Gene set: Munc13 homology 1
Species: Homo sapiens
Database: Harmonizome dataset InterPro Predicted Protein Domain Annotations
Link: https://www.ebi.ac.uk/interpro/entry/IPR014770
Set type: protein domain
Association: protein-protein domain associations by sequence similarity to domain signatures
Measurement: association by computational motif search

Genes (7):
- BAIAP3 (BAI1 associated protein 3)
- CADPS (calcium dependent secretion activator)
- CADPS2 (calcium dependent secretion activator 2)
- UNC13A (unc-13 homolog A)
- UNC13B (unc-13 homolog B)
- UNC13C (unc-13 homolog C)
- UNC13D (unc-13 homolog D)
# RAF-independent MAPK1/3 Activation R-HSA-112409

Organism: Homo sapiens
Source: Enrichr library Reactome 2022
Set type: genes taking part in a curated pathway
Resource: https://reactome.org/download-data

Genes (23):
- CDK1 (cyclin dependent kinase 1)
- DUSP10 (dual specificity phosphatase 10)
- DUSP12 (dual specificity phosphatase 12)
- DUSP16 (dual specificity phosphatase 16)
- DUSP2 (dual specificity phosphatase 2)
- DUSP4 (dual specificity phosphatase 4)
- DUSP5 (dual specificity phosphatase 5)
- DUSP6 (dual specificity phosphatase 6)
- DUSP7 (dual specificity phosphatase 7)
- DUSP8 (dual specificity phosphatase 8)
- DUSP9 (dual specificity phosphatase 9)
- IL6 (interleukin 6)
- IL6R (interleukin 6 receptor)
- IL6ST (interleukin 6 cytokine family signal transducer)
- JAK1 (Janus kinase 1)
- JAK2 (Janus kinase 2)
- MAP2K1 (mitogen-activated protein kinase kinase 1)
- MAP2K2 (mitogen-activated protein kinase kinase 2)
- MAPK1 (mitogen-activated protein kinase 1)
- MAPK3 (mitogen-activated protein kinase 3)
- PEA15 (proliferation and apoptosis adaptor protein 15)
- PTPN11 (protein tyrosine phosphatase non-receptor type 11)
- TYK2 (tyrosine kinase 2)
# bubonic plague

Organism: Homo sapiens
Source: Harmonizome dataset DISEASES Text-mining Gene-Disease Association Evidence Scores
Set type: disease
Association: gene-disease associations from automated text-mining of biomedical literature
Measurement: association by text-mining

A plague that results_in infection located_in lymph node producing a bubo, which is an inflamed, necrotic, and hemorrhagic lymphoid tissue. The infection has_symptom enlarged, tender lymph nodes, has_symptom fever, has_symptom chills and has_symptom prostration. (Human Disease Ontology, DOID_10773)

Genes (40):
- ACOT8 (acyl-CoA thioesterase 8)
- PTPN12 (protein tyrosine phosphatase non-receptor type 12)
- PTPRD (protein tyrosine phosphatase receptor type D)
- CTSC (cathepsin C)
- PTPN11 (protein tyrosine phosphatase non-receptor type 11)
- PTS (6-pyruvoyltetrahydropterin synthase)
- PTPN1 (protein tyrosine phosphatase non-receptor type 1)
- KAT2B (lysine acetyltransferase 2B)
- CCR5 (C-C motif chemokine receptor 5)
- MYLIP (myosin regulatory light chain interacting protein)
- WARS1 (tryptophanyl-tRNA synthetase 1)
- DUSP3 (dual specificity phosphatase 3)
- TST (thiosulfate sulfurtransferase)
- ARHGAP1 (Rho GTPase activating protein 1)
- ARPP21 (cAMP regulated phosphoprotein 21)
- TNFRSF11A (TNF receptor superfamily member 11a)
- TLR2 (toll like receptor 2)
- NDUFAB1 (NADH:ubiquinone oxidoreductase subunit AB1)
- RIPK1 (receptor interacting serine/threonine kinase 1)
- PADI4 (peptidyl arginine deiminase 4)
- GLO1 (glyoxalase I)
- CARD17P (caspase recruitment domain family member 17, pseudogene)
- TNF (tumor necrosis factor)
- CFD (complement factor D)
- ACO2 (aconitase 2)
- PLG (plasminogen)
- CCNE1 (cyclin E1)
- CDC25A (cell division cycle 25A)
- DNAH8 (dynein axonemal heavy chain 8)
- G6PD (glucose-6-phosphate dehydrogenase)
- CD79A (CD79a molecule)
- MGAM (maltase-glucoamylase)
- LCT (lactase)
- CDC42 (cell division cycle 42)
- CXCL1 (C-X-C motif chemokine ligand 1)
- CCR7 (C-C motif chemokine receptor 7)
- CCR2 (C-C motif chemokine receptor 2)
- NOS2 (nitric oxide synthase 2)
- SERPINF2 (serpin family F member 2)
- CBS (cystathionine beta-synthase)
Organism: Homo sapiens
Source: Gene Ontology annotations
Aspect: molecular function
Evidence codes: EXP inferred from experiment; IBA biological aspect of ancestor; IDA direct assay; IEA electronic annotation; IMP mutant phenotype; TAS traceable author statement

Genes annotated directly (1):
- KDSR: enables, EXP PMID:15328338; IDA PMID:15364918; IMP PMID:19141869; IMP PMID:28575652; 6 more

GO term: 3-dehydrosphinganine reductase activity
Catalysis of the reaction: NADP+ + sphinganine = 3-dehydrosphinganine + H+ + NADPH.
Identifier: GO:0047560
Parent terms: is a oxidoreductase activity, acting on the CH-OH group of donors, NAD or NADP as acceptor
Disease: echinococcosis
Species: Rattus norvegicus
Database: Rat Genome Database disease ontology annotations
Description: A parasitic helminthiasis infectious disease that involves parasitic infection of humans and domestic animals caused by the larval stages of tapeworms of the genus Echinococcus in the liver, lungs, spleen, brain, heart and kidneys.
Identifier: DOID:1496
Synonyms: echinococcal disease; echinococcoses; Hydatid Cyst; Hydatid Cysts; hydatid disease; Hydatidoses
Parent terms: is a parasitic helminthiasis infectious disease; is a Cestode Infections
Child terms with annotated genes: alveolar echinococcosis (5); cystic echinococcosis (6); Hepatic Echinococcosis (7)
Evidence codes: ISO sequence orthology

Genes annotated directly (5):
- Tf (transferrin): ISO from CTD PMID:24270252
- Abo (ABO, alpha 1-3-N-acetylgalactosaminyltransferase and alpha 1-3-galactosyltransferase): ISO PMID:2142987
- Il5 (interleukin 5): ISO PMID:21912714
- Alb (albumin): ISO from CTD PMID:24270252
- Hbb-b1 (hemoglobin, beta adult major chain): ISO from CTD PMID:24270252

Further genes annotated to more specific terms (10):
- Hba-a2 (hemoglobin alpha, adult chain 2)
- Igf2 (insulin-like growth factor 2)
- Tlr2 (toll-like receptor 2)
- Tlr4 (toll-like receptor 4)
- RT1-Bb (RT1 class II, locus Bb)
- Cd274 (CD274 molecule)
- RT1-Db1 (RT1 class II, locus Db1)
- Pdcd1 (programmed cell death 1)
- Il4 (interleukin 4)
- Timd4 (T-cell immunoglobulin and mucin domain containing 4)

________

Instructions for the task:
Determine the number of lines in the data above that include the word "mining", then answer with that number alone.

Exercise output:
3